Королевская Бухта, чуть меньше месяца назад
Щёку обожгло болью, но всё же не настолько обожгло, чтобы глаза открыть. Веки слишком тяжёлые, точно свинцом налиты. И лицо горит… Как и всё тело.
Следом в лицо плеснули. Таким холодным, словно прошитым ледяными иглами. Ссадины, порезы защипали нещадно, а глаза ничего, открылись. А потом каменный пол перед глазами качнулся, и, подчиняясь воле чьей-то руки, что за волосы сзади взяла, Киаран подняла взгляд на палачей.
Их было дворе – толстый и тонкий. У тонкого лицо садиста, но есть в чертах что-то от интеллигенции, что делает его, впрочем, ещё гаже. Толстый же с небольшим горбом и совершенно звериной рожей. Такой приснится – кроватью не отмашешься.
– Кто вы? – спросил, обнажая гнилые пеньки зубов тонкий, что с жидкими патлами и восковым лицом. Страшный, как смертный грех, или как череп, обтянутый кожей.
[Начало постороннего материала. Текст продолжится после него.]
Paper: PMC9907961
Gene lists read by software from the paper's tables and supplementary files (Rummagene). Names were converted to human gene symbols, whatever the organism studied; row order is not kept.

Column: medi-102-e32877.nxml--Gene_symbol
Caption: gene symbols, full names, and functions of these hub genes are shown in Table **3**  Functional roles of 26 hub genes with degree ≥10CDK1PCNACCNB1MAD2L1MCM7MCM3MCM4AURKBBUB1CCNB2NDC80KIF18AFEN1UBCTOP2APRIM1UBE2TCDK2PLK1CENPN
Genes (20): CENPN UBC MCM7 PLK1 FEN1 CCNB1 KIF18A AURKB TOP2A MCM3 CCNB2 PCNA NDC80 BUB1 CDK1 CDK2 MAD2L1 PRIM1 UBE2T MCM4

– Я – Киаран Бэхингем, – прохрипела Киаран, дивясь, что до сих пор не сорвала голос от крика. – Единственная законная наследница герцога Бэхингема, леди Бэхингем. Хранительница Восточных Морских Врат королевства Таллия.
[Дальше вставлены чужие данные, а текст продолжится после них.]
Paper: PMC11161485
Source: Rummagene, which extracts columns of genes from supplementary tables. Genes are given as human symbols even where the study used another organism, and not in the table's order.

Column: 41531_2024_Article_729.nxml-Table_2-nearest_gene; 41531_2024_729_MOESM1_ESM.pdf-38-Unnamed_6
Genes (10): SYT10 ZNF80 KRTAP13-4 TBXAS1 APOE FHOD3 LCOR SH3GL2 ANKRD55 GOLGA8B

Column: 41531_2024_Article_729.nxml-Table_3-nearest_gene
Genes (10): AMER3 PPIH VN1R5 PDE5A NEDD9 ASNS SORBS2 XPO1 MEX3B MORN1

Column: 41531_2024_729_MOESM1_ESM.pdf-1-hgnc_symbol
Genes (14): TBXAS1 MYPOP FMC1-LUC7L2 ERCC1 CLASRP HIPK2 CLEC2L MARK4 UBN2 ZNF222 PARP12 DNM1L ZC3HAV1L RAB19

Column: 41531_2024_729_MOESM1_ESM.pdf-2-PPP1R2P6
Genes (15): PARP12 DMWD BRAF MARK4 CBLC RELB IGSF23 RSPH6A PPP1R13L ZNF235 ERCC1 YARS2 DNM1L IFT56 ZNF224

Column: 41531_2024_729_MOESM1_ESM.pdf-3-Unnamed_0
Genes (13): FMC1-LUC7L2 BCAM APOE ZNF226 TBXAS1 MYPOP VASP TRAPPC6A ZNF225 SIX5 CLEC2L FOXA3 ZNF227

Column: 41531_2024_729_MOESM1_ESM.pdf-4-ENSG00000267045
Genes (22): CKM ZC3HAV1L TOMM40 IFT56 CLPTM1 PPP1R37 IGSF23 ZNF180 ZNF234 ERCC2 CBLC UBN2 APOC4 RAB19 GPR4 FBXO46 PKP2 BRAF ZNF222 FOSB BCL3 PPP1R13L

Column: 41531_2024_729_MOESM1_ESM.pdf-4-Unnamed_0
Genes (23): TOMM40 ZC3HAV1L FOSB BCL3 ZNF234 APOC4 FBXO46 ZNF222 PPP1R37 EXOC3L2 PPP1R13L IGSF23 UBN2 CBLC PKP2 BRAF IFT56 CLPTM1 ERCC2 GPR4 CKM RAB19 ZNF180

Column: 41531_2024_729_MOESM1_ESM.pdf-5-ZNF235
Genes (15): VASP POLR1G TRAPPC6A DMWD ZNF296 RSPH6A NKPD1 YARS2 RELB ZNF223 FOXA3 ZNF224 BCAM APOC1 ZNF221

Column: 41531_2024_729_MOESM1_ESM.pdf-6-APOE
Genes (13): GPR4 ZNF180 ZNF226 TOMM40 ZNF227 EXOC3L2 KDM7A FOSB PKP2 ZNF225 BCL3 SIX5 ERCC2

Column: 41531_2024_729_MOESM1_ESM.pdf-7-ENSG00000104879
Genes (19): ZNF296 ZNF223 POLR1G QPCTL KIAA1549 APOC1 ZNF221 ZNF112 FMC1-LUC7L2 APOC4 FBXO46 ZNF234 KDM7A NKPD1 CLPTM1 TOMM40 APOE SNRPD2 PPP1R37

Column: 41531_2024_729_MOESM1_ESM.pdf-7-CKM
Genes (19): ZNF112 KIAA1549 ZNF296 CLPTM1 LUC7L2 POLR1G SNRPD2 PPP1R37 APOE APOC4 APOC1 NKPD1 ZNF234 ZNF221 ZNF223 FBXO46 QPCTL TOMM40 KDM7A

Column: 41531_2024_729_MOESM1_ESM.pdf-8-ENSG00000130203
Genes (11): SNRPD2 ZC3HAV1 QPCTL ZNF404 FGD4 ZNF296 ZNF112 FMC1-LUC7L2 RTN2 ZNF45 OPA3

Column: 41531_2024_729_MOESM1_ESM.pdf-8-APOE
Genes (11): ZNF404 SNRPD2 QPCTL ZNF296 ZC3HAV1 ZNF112 ZNF45 FGD4 OPA3 LUC7L2 RTN2

Column: 41531_2024_729_MOESM1_ESM.pdf-9-ENSG00000176222
Genes (16): ADCK2 KLRG2 UBN2 NDUFB2 YARS2 ALG10 FMC1 DENND2A RAB19 MKRN1 SLC37A3 SYMPK SYT10 FGD4 ZNF222 ZNF233

Column: 41531_2024_729_MOESM1_ESM.pdf-9-ZNF404
Genes (15): YARS2 UBN2 ZNF222 KLRG2 RAB19 MKRN1 NDUFB2 ADCK2 SYMPK SYT10 SLC37A3 ZNF233 DENND2A FGD4 ALG10

Column: 41531_2024_729_MOESM1_ESM.pdf-10-ENSG00000258794
Genes (19): KLRG2 ALG10 ZC3HAV1 ZNF112 FMC1 SLC37A3 SYT10 ADCK2 LUC7L2 ZNF233 RAB19 MKRN1 BCL3 DENND2A ZNF284 IFT56 BRAF DNM1L CLEC2L

Column: 41531_2024_729_MOESM1_ESM.pdf-10-Unnamed_0
Genes (18): CLEC2L ZNF112 KLRG2 BRAF MKRN1 IFT56 SYT10 RAB19 ADCK2 BCL3 DNM1L ZNF284 DENND2A FMC1-LUC7L2 ZC3HAV1 SLC37A3 ALG10 ZNF233

Column: 41531_2024_729_MOESM1_ESM.pdf-11-ENSG00000062370
Genes (25): CLEC2L KDM7A EML2 ALG10 RELB FMC1 ZNF230 NDUFB2 MKRN1 ZC3HAV1 DNM1L HIPK2 IFT56 ZNF223 DMPK PKP2 IRF2BP1 ZNF180 PARP12 ZNF284 BRAF ZC3HAV1L SLC37A3 TBXAS1 ADCK2

Column: 41531_2024_729_MOESM1_ESM.pdf-11-ZNF112
Genes (25): TBXAS1 IRF2BP1 ZC3HAV1 NDUFB2 PARP12 IFT56 ZC3HAV1L ZNF223 DMPK ZNF229 EML2 ZNF230 ADCK2 RELB PKP2 CLEC2L ALG10 BRAF SLC37A3 MKRN1 ZNF284 HIPK2 DNM1L ZNF180 KDM7A

Column: 41531_2024_729_MOESM1_ESM.pdf-12-ENSG00000267680
Genes (21): CEACAM19 HIPK2 KDM7A ZNF284 ZNF180 NECTIN2 ZNF235 ZNF230 ZC3HAV1L SLC37A3 IRF2BP1 PARP12 ZNF224 ZNF45 ZNF225 EML2 ZNF223 RELB NDUFB2 ZNF226 ZNF227

Column: 41531_2024_729_MOESM1_ESM.pdf-12-ZNF224
Genes (22): ZNF229 RELB ZNF227 ZNF180 NECTIN2 ZC3HAV1L ZNF226 NDUFB2 ZNF235 SLC37A3 HIPK2 KDM7A EML2 CEACAM19 ZNF230 ZNF225 PARP12 ZNF284 ZNF45 ZNF223 ZNF224 IRF2BP1

Column: 41531_2024_729_MOESM1_ESM.pdf-13-ENSG00000159915; 41531_2024_729_MOESM1_ESM.pdf-13-ZNF233
Genes (24): CEACAM19 ZNF235 APOC2 ZNF155 KLC3 SYMPK CLPTM1 ZNF233 ZNF45 ZNF230 BLOC1S3 ZNF227 OPA3 ZNF226 GEMIN7 PPP1R37 ZNF225 PVR MYPOP ZNF285 ZNF221 QPCTL GIPR TRAPPC6A

Column: 41531_2024_729_MOESM1_ESM.pdf-14-ENSG00000012061
Genes (27): RTN2 CKM NKPD1 NECTIN2 BLOC1S3 PPM1N PPP1R13L QPCTL IGSF23 DMPK POLR1G APOC2 MYPOP DMWD BCAM ZNF234 ZNF285 SNRPD2 GEMIN7 VASP KLC3 CLASRP FBXO46 SYMPK ZNF155 MARK4 SIX5

Column: 41531_2024_729_MOESM1_ESM.pdf-14-ERCC1
Genes (28): DMWD APOC2 DMPK ZNF155 POLR1G BCAM IGSF23 PPM1N FBXO46 VASP SNRPD2 PPP1R13L MARK4 SIX5 SYMPK GEMIN7 KLC3 CLASRP ZNF234 BLOC1S3 NKPD1 RTN2 ZNF285 CKM NECTIN2 EXOC3L2 MYPOP QPCTL

Column: 41531_2024_729_MOESM1_ESM.pdf-15-ENSG00000125741
Genes (29): PVR CLASRP DMWD TRAPPC6A SIX5 PPP1R37 NKPD1 POLR1G ERCC2 NECTIN2 SNRPD2 PPM1N FBXO46 IGSF23 MARK4 ERCC1 BCAM RTN2 KLC3 ZNF285 ZNF234 PPP1R13L GEMIN7 CKM ZNF155 DMPK BLOC1S3 GIPR FOSB

Column: 41531_2024_729_MOESM1_ESM.pdf-15-OPA3
Genes (30): NECTIN2 POLR1G BCAM ZNF234 KLC3 CKM PPP1R13L PPP1R37 RTN2 GIPR ERCC1 FOSB ZNF155 NKPD1 IGSF23 TRAPPC6A BLOC1S3 DMWD PPM1N FBXO46 CLASRP GEMIN7 PVR SNRPD2 SIX5 EXOC3L2 ERCC2 ZNF285 DMPK MARK4

Column: 41531_2024_729_MOESM1_ESM.pdf-17-hgnc_symb_ol
Genes (8): SKI RER1 REL MRPL20 PRDM16 PDE5A PUS10 CDK11B

Column: 41531_2024_729_MOESM1_ESM.pdf-18-C1orf222
Genes (13): GABRD BHLHA15 GNB1 PRKCZ CALML6 CCNL2 FNDC10 TMEM240 MMP23B NADK MIB2 VWA1 ATAD3B

Column: 41531_2024_729_MOESM1_ESM.pdf-19-Unnamed_0
Genes (15): SLC35E2B TNFRSF14 ATAD3A SKI HES5 PANK4 MRPL20 PDE5A PAPOLG TMEM278 SEC24D MMEL1 CFAP74 RER1 TECPR1

Column: 41531_2024_729_MOESM1_ESM.pdf-20-Unnamed_0
Genes (16): LMTK2 COMMD1 GNB1 CCNL2 ATAD3B PRKCZ CALML6 VWA1 FNDC10 BHLHA15 MIB2 BAIAP2L1 TMEM240 NADK USP53 MMP23B

Column: 41531_2024_729_MOESM1_ESM.pdf-22-Unnamed_0
Genes (15): REL SLC35E2B PRDM16 CCT4 PAPOLG DLX5 BHLHA15 SDHAF3 OCM2 TMEM278 USP34 LMTK2 ATAD3A SEC24D BRI3

Column: 41531_2024_729_MOESM1_ESM.pdf-23-ENSG00000271243; 41531_2024_729_MOESM1_ESM.pdf-23-Unnamed_0
Genes (17): USP34 FAM161A USP53 COMMD1 MMEL1 TMEM17 MAD2L1 MIB2 XPO1 BAIAP2L1 BRI3 BCL11A PAPOLG TECPR1 MYOZ2 PANK4 NPTX2

Column: 41531_2024_729_MOESM1_ESM.pdf-24-Unnamed_0
Genes (12): SDHAF3 ARLN SEC24D NPTX2 MMP23B BAIAP2L1 TMEM130 MAD2L1 PEX13 USP53 METTL14 LMTK2

Column: 41531_2024_729_MOESM1_ESM.pdf-25-DLX6
Genes (10): PAPOLG DLX5 BRI3 REL OCM2 ASNS TECPR1 BHLHA15 SDHAF3 TAC1

Column: 41531_2024_729_MOESM1_ESM.pdf-26-RPS3AP26
Genes (12): PRDM16 MYOZ2 LMTK2 USP34 BRI3 SYNPO2 CCT4 MMP23B BCL11A USP53 B3GNT2 BAIAP2L1

Column: 41531_2024_729_MOESM1_ESM.pdf-27-AHSA2
Genes (13): TMEM17 FABP2 SEC24D ARLN PEX13 XPO1 SANBR MIB2 FAM161A MAD2L1 METTL14 DEMA1 NPTX2

Column: 41531_2024_729_MOESM1_ESM.pdf-28-ASNS
Genes (12): SANBR B3GNT2 TMEM52 ASNS DEMA1 SYNPO2 MMP23B TAC1 FAM161A ARLN FABP2 PEX13

Column: 41531_2024_729_MOESM1_ESM.pdf-29-ENSG00000245958; 41531_2024_729_MOESM1_ESM.pdf-29-Unnamed_0
Genes (17): COMMD1 SYNPO2 TMEM17 PEX13 CCT4 XPO1 SANBR B3GNT2 BCL11A METTL14 TMEM52 AURKAIP1 TMEM240 FAM161A CDK11A CCNL2 GNB1

Column: 41531_2024_729_MOESM1_ESM.pdf-30-ENSG00000115484
Genes (13): XPO1 SKI NADK AURKAIP1 TTC34 TMEM240 ANKRD65 B3GNT2 CDK11A CCNL2 ATAD3C CDK11B ATAD3B

Column: 41531_2024_729_MOESM1_ESM.pdf-30-CCT4
Genes (14): CDK11B SKI AURKAIP1 TMEM240 ATAD3C ATAD3B B3GNT2 NADK ANKRD65 TTC34 CCNL2 CDK11A SLC35E2B XPO1

Column: 41531_2024_729_MOESM1_ESM.pdf-31-ENSG00000269227; 41531_2024_729_MOESM1_ESM.pdf-31-Unnamed_0
Genes (18): GABRD FAAP20 SLC35E2B FNDC10 RER1 SSU72 SKI ATAD3B MMEL1 CDK11B ATAD3A PRXL2B MORN1 PLCH2 ATAD3C TTC34 NADK CALML6

Column: 41531_2024_729_MOESM1_ESM.pdf-32-ENSG00000269554
Genes (15): SSU72 TTC34 FAAP20 MRPL20 SLC35E2B MORN1 CALML6 PANK4 ATAD3C PRKCZ PLCH2 PRXL2B PEX10 MMEL1 TNFRSF14

Column: 41531_2024_729_MOESM1_ESM.pdf-32-Unnamed_0
Genes (16): TNFRSF14 PRXL2B CALML6 MRPL20 PLCH2 ATAD3C MORN1 MMP23B FAAP20 PRKCZ PEX10 MMEL1 PANK4 SLC35E2B SSU72 TTC34

Column: 41531_2024_729_MOESM1_ESM.pdf-33-ENSG00000197785
Genes (12): PRXL2B MORN1 FNDC10 PLCH2 TNFRSF14 MRPL20 FAAP20 RER1 PEX10 PANK4 PRKCZ GABRD

Column: 41531_2024_729_MOESM1_ESM.pdf-33-ATAD3A
Genes (13): FNDC10 PANK4 MRPL20 GABRD PEX10 PRKCZ FAAP20 TNFRSF14 PLCH2 PRXL2B MORN1 RER1 MMP23B

Column: 41531_2024_729_MOESM1_ESM.pdf-34-Unnamed_0
Genes (31): STBD1 MCCC1 TMEM175 VAMP4 SIPA1L2 KCNS3 SNCA LCORL ELOVL7 NUCKS1 TMEM163 KCNIP3 GAK FAM47E PMVK SATB1 CAMK2D RAB29 KPNA1 ITPKB MED12L STK39 MAP4K4 FCGR2A CLCN3 IP6K2 SCARB2 SPTSSB BST1 PAM KRTCAP2

Column: 41531_2024_729_MOESM1_ESM.pdf-35-C5orf24
Genes (39): RPS12 MIPOL1 FBRSL1 VPS13C GCH1 CHD9 UBTF FGF20 RNF141 SH3GL2 INPP5F GPNMB CD19 CYRIB ITGA8 RPS6KL1 GBF1 SCAF11 BAG3 IGSF9B CTSB CAB39L UBAP2 MBNL2 NOD2 GALC HLA-DRB5 HIP1R TRIM40 FAM171A2 FYN RETREG3 LRRK2 DLG2 SETD1A CHRNB1 SYT17 RIMS1 BIN3

Column: 41531_2024_729_MOESM1_ESM.pdf-36-CRHR1
Genes (10): SPPL2B MEX3C CRHR1 DYRK1A BRIP1 RIT2 DNAH17 CRLS1 WNT3 ASXL3

Column: 41531_2024_729_MOESM1_ESM.pdf-37-Unnamed_1
Genes (7): RIMS2 SLC2A13 MAPT TMEM108 WWOX APOE SLC44A1

Column: 41531_2024_729_MOESM1_ESM.pdf-43-Unnamed_3
Genes (10): TOMM40 AAMDC TEX26 CSRNP3 ANKRD55 DACH1 STMND1 FUT9 LRRIQ3 SYT10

Хлёсткая пощёчина отбросила голову назад, а затем цепкие пальцы вернули лицо обратно, ухватив за подбородок. Киаран изловчилась и впилась в эти самые жёлтые, будто прокопченные пальцы изо всех сил.
Под зубами захрустело, рот наполнился густым и солёным.
Ударили кулаком, прямо в губы. Обозвали тварью зубастой и гадиной.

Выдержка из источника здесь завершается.